Work instruction - Only one stretch of the data below is wanted: the lines starting at the one with "- Csrp3 (cysteine" and ending at the one with "- Cxcl14 (C-X-C", both included, given again exactly.

Dataset entries -
>>>>

# negative regulation of myoblast differentiation

Organism: Mus musculus
Source: Gene Ontology annotations
Aspect: biological process
Evidence codes: IDA direct assay; IEA electronic annotation; IMP mutant phenotype; ISO sequence orthology; ISS sequence or structural similarity

Any process that stops, prevents, or reduces the frequency, rate or extent of myoblast differentiation. A myoblast is a mononucleate cell type that, by fusion with other myoblasts, gives rise to the myotubes that eventually develop into skeletal muscle fibers.

Genes annotated directly (28):
- Ankrd2 (ankyrin repeat domain 2): involved in, IMP PMID:21737686; IMP PMID:23824195; IEA; ISO
- Bmp4 (bone morphogenetic protein 4): acts upstream of or within, ISO
- Ccl17 (C-C motif chemokine ligand 17): acts upstream of or within, IMP PMID:23844157
- Ccl9 (C-C motif chemokine ligand 9): acts upstream of or within, IMP PMID:23844157
- Cmtm5 (CKLF-like MARVEL transmembrane domain containing 5): acts upstream of or within, IMP PMID:23844157
- Csrp3 (cysteine and glycine-rich protein 3): acts upstream of or within, ISO
- Cxcl10 (C-X-C motif chemokine ligand 10): acts upstream of or within, IMP PMID:23844157
- Cxcl14 (C-X-C motif chemokine ligand 14): acts upstream of or within, IMP PMID:23844157
- Ddit3 (DNA-damage inducible transcript 3): involved in, IMP PMID:22242125
- Dll1 (delta like canonical Notch ligand 1): involved in, IMP PMID:17194759
- Gdf3 (growth differentiation factor 3): acts upstream of or within, IMP PMID:23844157
- Id3 (inhibitor of DNA binding 3): involved in, IMP PMID:23824195
- Il18 (interleukin 18): acts upstream of or within, IMP PMID:23844157
- Il36g (interleukin 36G): acts upstream of or within, IMP PMID:23844157
- Kat5 (K(lysine) acetyltransferase 5): acts upstream of or within, ISO
- Mbnl3 (muscleblind like splicing factor 3): acts upstream of or within, IDA PMID:12297108
- Mkx (mohawk homeobox): acts upstream of or within, IDA PMID:19235719
- Nmrk2 (nicotinamide riboside kinase 2): acts upstream of or within, IDA PMID:10613898
- Ppard (peroxisome proliferator activator receptor delta): involved in, IMP PMID:22040534
- Prl2c2 (prolactin family 2, subfamily c, member 2): acts upstream of or within, IDA (negatively regulates myoblast differentiation) PMID:2469001
- Sox8 (SRY (sex determining region Y)-box 8): acts upstream of or within, IDA PMID:12782625
- Sox9 (SRY (sex determining region Y)-box 9): acts upstream of or within, IDA PMID:12782625
- Sra1 (steroid receptor RNA activator 1): involved in, ISS; ISO
- Tbx3 (T-box 3): involved in, ISS; IEA; ISO
- Tgfb1 (transforming growth factor, beta 1): involved in, ISS; IEA; ISO
- Tmem182 (transmembrane protein 182): involved in, IMP PMID:34427057
- Tnf (tumor necrosis factor): acts upstream of or within, IMP PMID:23844157
- Zfhx3 (zinc finger homeobox 3): involved in, ISO

Genes annotated directly: involved in, IEA; ISO (5):
- Eid2b (EP300 interacting inhibitor of differentiation 2B)
- Mstn (myostatin)
- Notch1 (notch 1)
- Sostdc1 (sclerostin domain containing 1)
- Sox4 (SRY (sex determining region Y)-box 4)

Further genes annotated to more specific terms (1):
Prickle1

Identifier: GO:0045662
Synonyms: down regulation of myoblast differentiation; down-regulation of myoblast differentiation; downregulation of myoblast differentiation
Parent terms: is a negative regulation of cell differentiation; is a regulation of myoblast differentiation
Regulates: negatively regulates myoblast differentiation
Child terms with annotated genes: negative regulation of cardiac muscle cell myoblast differentiation (1)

<<<<

Task output -
- Csrp3 (cysteine and glycine-rich protein 3): acts upstream of or within, ISO
- Cxcl10 (C-X-C motif chemokine ligand 10): acts upstream of or within, IMP PMID:23844157
- Cxcl14 (C-X-C motif chemokine ligand 14): acts upstream of or within, IMP PMID:23844157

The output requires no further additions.